A plastic surgeon’s passionate defense of his pioneering but controversial treatment for migraine failed to win many converts among headache specialists here.
A show of hands by some 500 attendees at the International Headache Congress, after an hour-long debate between surgeon Bahman Guyuron, MD, of University Hospitals and Case Medical Center in Cleveland, and a German neurologist who has been a vocal skeptic of Guyuron’s procedure, suggested that fewer than 10 believed the evidence supports the intervention’s clinical value.
Guyuron has performed more than 950 surgeries on migraine patients aimed at relieving peripheral nerve compression at various locations on the outside of the skull. Originally a cosmetic surgeon specializing in rhinoplasties and facelifts, he said he stumbled on the anti-migraine effect in 1999 after two female migraineurs reported that their headaches were abolished after browlifts.
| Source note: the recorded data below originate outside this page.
BSY19_2724: branched-chain amino acid transport system / permease component family protein [K01998]
BSY19_2422: ABC transporter family protein [K01995]
BSY19_2966: ABC transporter family protein [K01995]
BSY19_3905: ABC transporter family protein [K01995]
BSY19_1793: ABC transporter family protein [K01995]
BSY19_1051: ABC transporter family protein [K01995]
BSY19_2725: ABC transporter family protein [K01995]
BSY19_3327: ABC transporter family protein [K01995]
BSY19_2764: ABC transporter family protein [K01995]
BSY19_90: ABC transporter family protein [K01995]
BSY19_2035: ABC transporter family protein [K01995]
BSY19_2073: ABC transporter family protein [K01995]
BSY19_848: ABC transporter family protein [K01995]
BSY19_2150: ABC transporter family protein [K01995]
BSY19_2726: ABC transporter family protein [K01996]
BSY19_3328: ABC transporter family protein [K01996]
BSY19_2765: ABC transporter family protein [K01996]
BSY19_2034: ABC transporter family protein [K01996]
BSY19_2074: ABC transporter family protein [K01996]
BSY19_1050: ABC transporter family protein [K01996]
BSY19_1070: ABC transporter family protein [K01996]
BSY19_86: ABC transporter family protein [K01996]
BSY19_849: ABC transporter family protein [K01996]
BSY19_2149: ABC transporter family protein [K01996]
BSY19_2965: ABC transporter family protein [K01996]
BSY19_3904: ABC transporter family protein [K01996]
BSY19_1792: ABC transporter family protein [K01996]
BSY19_541: NLPA lipofamily protein [K02073]
BSY19_540: binding--dependent transport system inner membrane component family protein [K02072]
BSY19_539: ABC transporter family protein [K02071]
BSY19_2370: periplasmic binding domain protein [K11959]
urtB (BSY19_2371): urea ABC transporter, permease protein UrtB [K11960]
urtC (BSY19_2372): urea ABC transporter, permease protein UrtC [K11961]
urtD (BSY19_2373): urea ABC transporter, ATP-binding protein UrtD [K11962]
urtE (BSY19_2374): urea ABC transporter, ATP-binding protein UrtE [K11963]
BSY19_1806: bacterial extracellular solute-binding s, 5 Middle family protein [K15580]
BSY19_1342: bacterial extracellular solute-binding s, 5 Middle family protein [K13893]
BSY19_1341: binding--dependent transport system inner membrane component family protein [K13894]
BSY19_1340: binding--dependent transport system inner membrane component family protein [K13895]
nikE (BSY19_1339): nickel import ATP-binding protein NikE [K13896]
BSY19_4369: periplasmic solute binding family protein [K11604]
BSY19_4367: ABC 3 transport family protein [K11605]
BSY19_4366: ABC 3 transport family protein [K11606]
BSY19_4368: ABC transporter family protein [K11607]
BSY19_4002: bioY family protein [K03523]
BSY19_2529: liporeleasing system, transmembrane, LolC/E family protein [K09808]
BSY19_1037: ftsX-like permease family protein [K09808]
BSY19_2530: ABC transporter family protein [K09810; EC 7.6.2.-]
BSY19_1036: ABC transporter family protein [K09810; EC 7.6.2.-]
ccmD (BSY19_236): heme exporter protein CcmD [K02196]
ccmC (BSY19_237): heme exporter CcmC family protein [K02195]
ccmB (BSY19_239): heme exporter protein CcmB [K02194]
ccmA (BSY19_240): heme ABC exporter, ATP-binding protein CcmA [K02193; EC 7.6.2.5]
lptF (BSY19_2515): LPS export ABC transporter permease LptF [K07091]
lptG (BSY19_2514): LPS export ABC transporter permease LptG [K11720]
lptB (BSY19_1245): LPS export ABC transporter ATP-binding protein [K06861; EC 7.5.2.5]
BSY19_4679: ftsX-like permease family protein [K09811]
ftsE (BSY19_4678): cell division ATP-binding protein FtsE [K09812]
BSY19_201: ABC transporter family protein [K11085; EC 7.5.2.6]
BSY19_1989: ABC transporter family protein [K24821]
BSY19_3812: ABC transporter family protein [K18893]
BSY19_1929: type I secretion system ATPase family protein [K12536]
BSY19_4546: ABC transporter family protein [K02471]
BSY19_1733: ABC transporter family protein [K02471]
BSY19_424: ABC transporter family protein [K02471]
BSY19_519: ABC transporter family protein [K02471]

Since then, he has devoted his practice to researching so-called trigger sites for migraine that can be relieved temporarily by botulinum toxin A (Botox) injections and permanently via relatively superficial surgery. Such procedures are now offered by dozens of surgical centers nationwide, including one in New York City offering procedures at any time of the day or night.
He has published some 30 papers describing his results, mostly open-label case series but also including a randomized, sham-controlled trial in 2009. But they have all been published in Plastic and Reconstructive Surgery, not in neurology journals. He told congress attendees that he had submitted manuscripts to the latter but they have always been rejected.
In the controlled trial, Guyuron and colleagues (including a neurologist) randomized 75 patients with a history of migraine 2:1 to receive the actual surgery or a sham procedure, in which only an incision was made and then sutured.
They reported that 57% of those in the active treatment group claimed complete eradication of headaches versus 4% (one patient) of the 26 controls.